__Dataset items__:
- 0.015 mM for 2'-[[([5-[(3-carboxypropanoyl)amino]-2,4-dimethoxyphenyl]sulfonyl)amino]methyl]biphenyl-4-carboxylic acid (pH 7.35, 22°C); Streptococcus pneumoniae [Green 2012]
- 0.015 mM for 4-[[2,4-dimethoxy-5-(10H-phenoxazin-10-ylsulfonyl)phenyl]amino]-4-oxobutanoic acid (pH 7.2, temperature not specified in the publication); Streptococcus pneumoniae [Buurman 2011]
- 0.015 mM for methyl 2-[([[5-(acetylamino)-2,4-dimethoxyphenyl]sulfonyl]amino)methyl]benzoate (pH 7.35, 22°C); Escherichia coli [Green 2012]
- 0.015 mM for N-[5-[(3-fluorophenyl)sulfamoyl]-2,4-dimethoxyphenyl]acetamide (pH 7.35, 22°C); Escherichia coli [Green 2012]
- 0.015 mM for N-[5-[ethyl(2-methylphenyl)sulfamoyl]-2,4-dimethoxyphenyl]acetamide (pH 7.35, 22°C); Escherichia coli [Green 2012]
- 0.016 mM for N-[2,4-dimethoxy-5-[phenyl(propan-2-yl)sulfamoyl]phenyl]acetamide (pH 7.35, 22°C); Haemophilus influenzae [Green 2012]
- 0.017 mM for N-[2,4-dimethoxy-5-[(3-methylphenyl)sulfamoyl]phenyl]acetamide (pH 7.35, 22°C); Escherichia coli [Green 2012]
- 0.018 mM for (5Z)-2-imino-5-[(2E)-3-(5-nitrofuran-2-yl)prop-2-en-1-ylidene]-1,3-thiazolidin-4-one (pH not specified in the publication, temperature not specified in the publication); Mycobacterium tuberculosis [Rani 2015]
- 0.02 mM for 4-([2,4-dimethoxy-5-[(2-methyl-3,4-dihydroquinolin-1(2H)-yl)sulfonyl]phenyl]amino)-4-oxobutanoic acid (pH 7.35, 22°C); Streptococcus pneumoniae [Green 2012]
- 0.02 mM for N-([2,4-dimethoxy-5-[(2-methyl-3,4-dihydroquinolin-1(2H)-yl)sulfonyl]phenyl]carbamoyl)glycine (pH 7.35, 22°C); Streptococcus pneumoniae [Green 2012]
- 0.02 mM for N-[2,4-dimethoxy-5-(phenylsulfamoyl)phenyl]acetamide (pH 7.35, 22°C); Escherichia coli [Green 2012]
- 0.02 mM for N-[5-[(2-bromobenzyl)sulfamoyl]-2,4-dimethoxyphenyl]acetamide (pH 7.35, 22°C); Haemophilus influenzae [Green 2012]
- 0.021 mM for N-[2,4-dimethoxy-5-[(4-methylphenyl)sulfamoyl]phenyl]acetamide (pH 7.35, 22°C); Escherichia coli [Green 2012]
- 0.02105 mM for (5-[(E)-[(2,5-dimethylphenyl)imino]methyl]furan-2-yl)(hydroxy)oxoammonium (pH 7.3, 37°C); Escherichia coli [Sharma 2016b]
- 0.0211 mM for (E)-N-(2,5-dimethylphenyl)-1-(5-nitrofuran-2-yl)methanimine (pH 7.6, 30°C, recombinant His6-tagged enzyme); Escherichia coli [Sharma 2015]
- 0.0215 mM for 4-[[2,4-dimethoxy-5-(10H-phenoxazin-10-ylsulfonyl)phenyl]amino]-4-oxobutanoic acid (pH and temperature not specified in the publication); Streptococcus pneumoniae [Stokes 2012]
- 0.02212 mM for (5E)-1-(3,5-dimethylphenyl)-5-(furan-2-ylmethylidene)pyrimidine-2,4,6(1H,3H,5H)-trione (versus alpha-D-glucosamine 1-phosphate, pH 7.5, 37°C, recombinant enzyme); Mycobacterium tuberculosis [Rani 2015]
- 0.0247 mM for N-[2,4-dimethoxy-5-(1,2,3,4-tetrahydroquinolin-2-ylsulfonyl)phenyl]-3-(2H-tetrazol-5-yl)propanamide (pH and temperature not specified in the publication); Streptococcus pneumoniae [Stokes 2012]
- 0.0249 mM for 3-fluoro-N-[1-(2-methylpropanoyl)-1,2,3,4-tetrahydroquinolin-6-yl]benzene-1-sulfonamide (pH 7.3, 37°C); Escherichia coli [Sharma 2016b]
- 0.0249 mM for 3-fluoro-N-[1-(2-methylpropanoyl)-1,2,3,4-tetrahydroquinolin-6-yl]benzenesulfonamide (pH 7.6, 30°C, recombinant His6-tagged enzyme); Escherichia coli [Sharma 2015]
- 0.025 mM for N-[5-[(4-fluorophenyl)sulfamoyl]-2,4-dimethoxyphenyl]acetamide (pH 7.35, 22°C); Escherichia coli [Green 2012]
- 0.0255 mM for 4-[[5-(diphenylsulfamoyl)-2,4-dimethoxyphenyl]amino]-4-oxobutanoic acid (pH and temperature not specified in the publication); Streptococcus pneumoniae [Stokes 2012]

__Work instruction__:
Exactly as they stand, set down the lines from the top of the data through the line with "pneumoniae [Buurman 2011]".

__Reply__:
- 0.015 mM for 2'-[[([5-[(3-carboxypropanoyl)amino]-2,4-dimethoxyphenyl]sulfonyl)amino]methyl]biphenyl-4-carboxylic acid (pH 7.35, 22°C); Streptococcus pneumoniae [Green 2012]
- 0.015 mM for 4-[[2,4-dimethoxy-5-(10H-phenoxazin-10-ylsulfonyl)phenyl]amino]-4-oxobutanoic acid (pH 7.2, temperature not specified in the publication); Streptococcus pneumoniae [Buurman 2011]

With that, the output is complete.